The Reverend Dr Liz Theoharis of the Poor People’s Campaign also has concerns. Theoharis, who was born in Milwaukee, has lived in New York and Philadelphia where she has seen Democratic and Republican conventions come and go. “Homeless people are evicted,” Theoharis told the Examiner, “low-wage workers are brought in to somehow cover up the deep, underlying injustices of a place.” Theoharis noted that this is not isolated just for the RNC. In preparation for the DNC, “the SDF camps have been driven out… and then you have to listen to the platform and the program of the party that is meeting.
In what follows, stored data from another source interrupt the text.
Lipids in Lampropedia hyalina DSM 16112
Subsystem of EMBL GEMs Lampropedia hyalina DSM 16112, a genome-scale metabolic model of Lampropedia hyalina DSM 16112. It holds 5 reactions and 3 genes.
The model file names no subsystems; reactions are grouped by the subsystem or pathway that their identifiers have in BiGG, VMH, KEGG or MetaCyc.

reaction | equation | compartment | EC | gene rule | PMID
ACACT5r_1: Acetyl CoA C acyltransferase  decanoyl CoA | Acetyl-CoA + Decanoyl CoA <-> 3-Oxododecanoyl-CoA + CoA | cytosol | 2.3.1.16 | - | -
ACACT6r_1: Acetyl CoA C acyltransferase  dodecanoyl CoA | Acetyl-CoA + Dodecanoyl CoA n C120CoA <-> 3-Oxotetradecanoyl-CoA + CoA | cytosol | - | - | -
ACOAD20: Acyl CoA dehydrogenase  2 methylbutnoyl CoA | O2 + 2 2-Methylbutanoyl-CoA -> 2 H2O + 2 Trans-2-Methylbut-2-enoyl-CoA | cytosol | 1.3.99.2 | WP_073356116.1 or WP_084523290.1 | -
ACOAD4_1: Acyl CoA dehydrogenase  decanoyl CoA | NAD+ + Decanoyl CoA <-> Trans-Dec-2-enoyl-CoA + H+ + NADH | cytosol | 1.1.1, 1.3.99.3 | WP_073355648.1 | -
ACOAD5_1: Acyl CoA dehydrogenase  dodecanoyl CoA | NAD+ + Dodecanoyl CoA n C120CoA <-> H+ + NADH + Trans Dodec 2 enoyl CoA | cytosol | - | WP_073355648.1 | -

Genes: WP_073356116.1, WP_084523290.1, WP_073355648.1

And does it really take into account the issues that affect people? »

Theoharis worries the RNC is focusing on issues like wages, health care, the pandemic or other things important to the people of Milwaukee. “It seems very troubling,” said Theoharis, who fears the RNC is bringing the interests and perspectives of the wealthy to the city, especially as the party continues to entrench itself in Trump. “All of this should be unwelcome in a state that has a strong heritage of freedom fighters,” she said.

Bowen says he hopes Milwaukee and people on both sides of the aisle are open to debate. “Milwaukee is a city that reflects well on many parts of the country in its diversity, in its transition from industrial jobs to none. And a city like Milwaukee, a community like Milwaukee, should be showcased on the national stage,” said Bowen said “Because we really need people on this side of the aisle to see its value. And to see the value of people who want access to a better quality of life, including seizing the opportunities that the other communities get.